Counting only the lines below that contain the word "phosphoethanolamine", what is the total? Give it with no other words.

- - - - - - -

Organism: Triticum turgidum
Source: MapMan bin assignment (PLAZA 5.0)

Genes assigned to this bin (2):
- TRITD6Av1G189810
- TRITD6Bv1G180190

MapMan bin: Redox homeostasis > glutathione-based redox regulation > glutathione degradation > oxoprolinase
Identifier: 10.3.2.2
Parent terms: is a Redox homeostasis > glutathione-based redox regulation > glutathione degradation
18. Acylphosphatase (C14:1)
   H2O + Tetradecanoyl-phosphate (n-C14:1) → 2 H+ + Phosphate + Tetradecenoate (n-C14:1)  (cytosol)
   Genes: BKD12_RS05805

19. Acyl-(acyl carrier protein):phosphate acyltransferase (C16:0)
   H+ + Palmitoyl-ACP (n-C16:0ACP) + Phosphate → Acyl carrier protein + Hexadecanoyl-phosphate (n-C16:0)  (cytosol)
   Genes: plsX

20. Acyl-phosphate:glycerol-3-phosphate acyltransferase (C16:0)
   Glycerol 3-phosphate + Hexadecanoyl-phosphate (n-C16:0) → 1-hexadecanoyl-sn-glycerol 3-phosphate + H+ + Phosphate  (cytosol)
   Genes: plsY

21. 1-hexadecanoyl-sn-glycerol 3-phosphate O-acyltransferase (n-C16:0), EC 2.3.1.51
   1-hexadecanoyl-sn-glycerol 3-phosphate + Palmitoyl-ACP (n-C16:0ACP) → Acyl carrier protein + 1,2-dihexadecanoyl-sn-glycerol 3-phosphate  (cytosol)
   Genes: BKD12_RS12100

22. CDP-diacylglycerol synthetase (n-C16:0), EC 2.7.7.41
   CTP + H+ + 1,2-dihexadecanoyl-sn-glycerol 3-phosphate → CDP-1,2-dihexadecanoylglycerol + Diphosphate  (cytosol)
   Genes: BKD12_RS09705 or BKD12_RS11545

23. Phosphatidylglycerol synthase (n-C16:0), EC 2.7.8.5
   CDP-1,2-dihexadecanoylglycerol + Glycerol 3-phosphate → CMP + H+ + Phosphatidylglycerophosphate (dihexadecanoyl, n-C16:0)  (cytosol)
   Genes: pgsA

24. Phosphatidylglycerol phosphate phosphatase (n-C16:0), EC 3.1.3.27
   H2O + Phosphatidylglycerophosphate (dihexadecanoyl, n-C16:0) → Phosphatidylglycerol (dihexadecanoyl, n-C16:0) + Phosphate  (cytosol)

25. Acylphosphatase (C16:0)
   H2O + Hexadecanoyl-phosphate (n-C16:0) → 2 H+ + Hexadecanoate (n-C16:0) + Phosphate  (cytosol)
   Genes: BKD12_RS05805

26. 2-acyl-glycerophospho-ethanolamine acyltransferase (n-C16:0), EC 2.3.1.40
   2-Acyl-sn-glycero-3-phosphoethanolamine (n-C16:0) + ATP + Hexadecanoate (n-C16:0) → AMP + Phosphatidylethanolamine (dihexadecanoyl, n-C16:0) + Diphosphate  (cytosol)

27. Acyl-(acyl carrier protein):phosphate acyltransferase (C16:1)
   H+ + Cis-hexadec-9-enoyl-[acyl-carrier protein] (n-C16:1) + Phosphate → Acyl carrier protein + Hexadecanoyl-phosphate (n-C16:1)  (cytosol)
   Genes: plsX

28. Acyl-phosphate:glycerol-3-phosphate acyltransferase (C16:1)
   Glycerol 3-phosphate + Hexadecanoyl-phosphate (n-C16:1) → 1-hexadec-9-enoyl-sn-glycerol 3-phosphate + H+ + Phosphate  (cytosol)
   Genes: plsY

29. 1-hexadec-7-enoyl-sn-glycerol 3-phosphate O-acyltransferase (n-C16:1), EC 2.3.1.51
   1-hexadec-9-enoyl-sn-glycerol 3-phosphate + Cis-hexadec-9-enoyl-[acyl-carrier protein] (n-C16:1) → Acyl carrier protein + 1,2-dihexadec-9-enoyl-sn-glycerol 3-phosphate  (cytosol)
   Genes: BKD12_RS12100

30. CDP-diacylglycerol synthetase (n-C16:1), EC 2.7.7.41
   CTP + H+ + 1,2-dihexadec-9-enoyl-sn-glycerol 3-phosphate → CDP-1,2-dihexadec-9-enoylglycerol + Diphosphate  (cytosol)
   Genes: BKD12_RS09705 or BKD12_RS11545

31. Phosphatidylglycerol synthase (n-C16:1), EC 2.7.8.5
   CDP-1,2-dihexadec-9-enoylglycerol + Glycerol 3-phosphate → CMP + H+ + Phosphatidylglycerophosphate (dihexadec-9-enoyl, n-C16:1)  (cytosol)
   Genes: pgsA

32. Phosphatidylglycerol phosphate phosphatase (n-C16:1), EC 3.1.3.27
   H2O + Phosphatidylglycerophosphate (dihexadec-9-enoyl, n-C16:1) → Phosphatidylglycerol (dihexadec-9-enoyl, n-C16:1) + Phosphate  (cytosol)

33. Acylphosphatase (C16:1)
   H2O + Hexadecanoyl-phosphate (n-C16:1) → 2 H+ + Hexadecenoate (n-C16:1) + Phosphate  (cytosol)
   Genes: BKD12_RS05805

34. 2-acyl-glycerophospho-ethanolamine acyltransferase (n-C16:1)
   2-Acyl-sn-glycero-3-phosphoethanolamine (n-C16:1) + ATP + Hexadecenoate (n-C16:1) → AMP + Phosphatidylethanolamine (dihexadec-9enoyl, n-C16:1) + Diphosphate  (cytosol)

35. Acyl-(acyl carrier protein):phosphate acyltransferase (C18:0)
   H+ + Octadecanoyl-ACP (n-C18:0ACP) + Phosphate → Acyl carrier protein + Octadecanoyl-phosphate (n-C18:0)  (cytosol)
   Genes: plsX

36. Acylphosphatase (C18:0)
   H2O + Octadecanoyl-phosphate (n-C18:0) → 2 H+ + Octadecanoate (n-C18:0) + Phosphate  (cytosol)
   Genes: BKD12_RS05805

37. 2-acyl-glycerophospho-ethanolamine acyltransferase (n-C18:0), EC 2.3.1.40
   2-Acyl-sn-glycero-3-phosphoethanolamine (n-C18:0) + ATP + Octadecanoate (n-C18:0) → AMP + Phosphatidylethanolamine (dioctadecanoyl, n-C18:0) + Diphosphate  (cytosol)

38. 2-acyl-glycerophospho-glycerol acyltransferase (n-C18:0)
   2-Acyl-sn-glycero-3-phosphoglycerol (n-C18:0) + ATP + Octadecanoate (n-C18:0) → AMP + Phosphatidylglycerol (dioctadecanoyl, n-C18:0) + Diphosphate  (cytosol)

39. Acyl-(acyl carrier protein):phosphate acyltransferase (C18:1)
   H+ + Cis-octadec-11-enoyl-[acyl-carrier protein] (n-C18:1) + Phosphate → Acyl carrier protein + Octadecanoyl-phosphate (n-C18:1)  (cytosol)
   Genes: plsX

40. Acyl-phosphate:glycerol-3-phosphate acyltransferase (C18:1)
   Glycerol 3-phosphate + Octadecanoyl-phosphate (n-C18:1) → 1-octadec-11-enoyl-sn-glycerol 3-phosphate + H+ + Phosphate  (cytosol)
   Genes: plsY

41. 1-octadec-7-enoyl-sn-glycerol 3-phosphate O-acyltransferase (n-C18:1), EC 2.3.1.51
   1-octadec-11-enoyl-sn-glycerol 3-phosphate + Cis-octadec-11-enoyl-[acyl-carrier protein] (n-C18:1) → Acyl carrier protein + 1,2-dioctadec-11-enoyl-sn-glycerol 3-phosphate  (cytosol)
   Genes: BKD12_RS12100

42. CDP-diacylglycerol synthetase (n-C18:1), EC 2.7.7.41
   CTP + H+ + 1,2-dioctadec-11-enoyl-sn-glycerol 3-phosphate → CDP-1,2-dioctadec-11-enoylglycerol + Diphosphate  (cytosol)
   Genes: BKD12_RS09705 or BKD12_RS11545

43. Phosphatidylglycerol synthase (n-C18:1), EC 2.7.8.5
   CDP-1,2-dioctadec-11-enoylglycerol + Glycerol 3-phosphate → CMP + H+ + Phosphatidylglycerophosphate (dioctadec-11-enoyl, n-C18:1)  (cytosol)
   Genes: pgsA

44. Phosphatidylglycerol phosphate phosphatase (n-C18:1), EC 3.1.3.27
   H2O + Phosphatidylglycerophosphate (dioctadec-11-enoyl, n-C18:1) → Phosphatidylglycerol (dioctadec-11-enoyl, n-C18:1) + Phosphate  (cytosol)

45. Acylphosphatase (C18:1)
   H2O + Octadecanoyl-phosphate (n-C18:1) → 2 H+ + Octadecenoate (n-C18:1) + Phosphate  (cytosol)
   Genes: BKD12_RS05805

46. 2-acyl-glycerophospho-ethanolamine acyltransferase (n-C18:1)
   2-Acyl-sn-glycero-3-phosphoethanolamine (n-C18:1) + ATP + Octadecenoate (n-C18:1) → AMP + Phosphatidylethanolamine (dioctadec-11-enoyl, n-C18:1) + Diphosphate  (cytosol)

47. Diacylglycerol kinase (n-C12:0)
   1,2-Diacyl-sn-glycerol (didodecanoyl, n-C12:0) + ATP → ADP + H+ + 1,2-didodecanoyl-sn-glycerol 3-phosphate  (cytosol)
   Genes: BKD12_RS03195

48. Diacylglycerol kinase (n-C14:0)
   1,2-Diacyl-sn-glycerol (ditetradecanoyl, n-C14:0) + ATP → ADP + H+ + 1,2-ditetradecanoyl-sn-glycerol 3-phosphate  (cytosol)
   Genes: BKD12_RS03195

49. Diacylglycerol kinase (n-C14:1)
   1,2-Diacyl-sn-glycerol (ditetradec-7-enoyl, n-C14:1) + ATP → ADP + H+ + 1,2-ditetradec-7-enoyl-sn-glycerol 3-phosphate  (cytosol)
   Genes: BKD12_RS03195

50. CDP-diacylglycerol synthetase (n-C14:1), EC 2.7.7.41
   CTP + H+ + 1,2-ditetradec-7-enoyl-sn-glycerol 3-phosphate → CDP-1,2-ditetradec-7-enoylglycerol + Diphosphate  (cytosol)
   Genes: BKD12_RS11545

51. Phosphatidylglycerol synthase (n-C14:1)
   CDP-1,2-ditetradec-7-enoylglycerol + Glycerol 3-phosphate → CMP + H+ + Phosphatidylglycerophosphate (ditetradec-7-enoyl, n-C14:1)  (cytosol)

52. Phosphatidylglycerol phosphate phosphatase (n-C14:1)
   H2O + Phosphatidylglycerophosphate (ditetradec-7-enoyl, n-C14:1) → Phosphatidylglycerol (ditetradec-7-enoyl, n-C14:1) + Phosphate  (cytosol)

53. Phosphatidylserine syntase (n-C14:1)
   CDP-1,2-ditetradec-7-enoylglycerol + L-Serine → CMP + H+ + Phosphatidylserine (ditetradec-7-enoyl, n-C14:1)  (cytosol)

54. Phosphatidylserine decarboxylase (n-C14:1)
   H+ + Phosphatidylserine (ditetradec-7-enoyl, n-C14:1) → CO2 + Phosphatidylethanolamine (ditetradec-7-enoyl, n-C14:1)  (cytosol)

55. Diacylglycerol kinase (n-C16:0), EC 2.7.1.107
   1,2-Diacyl-sn-glycerol (dihexadecanoyl, n-C16:0) + ATP → ADP + H+ + 1,2-dihexadecanoyl-sn-glycerol 3-phosphate  (cytosol)
   Genes: BKD12_RS03195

- - - - - - -

ANSWER BOX - 4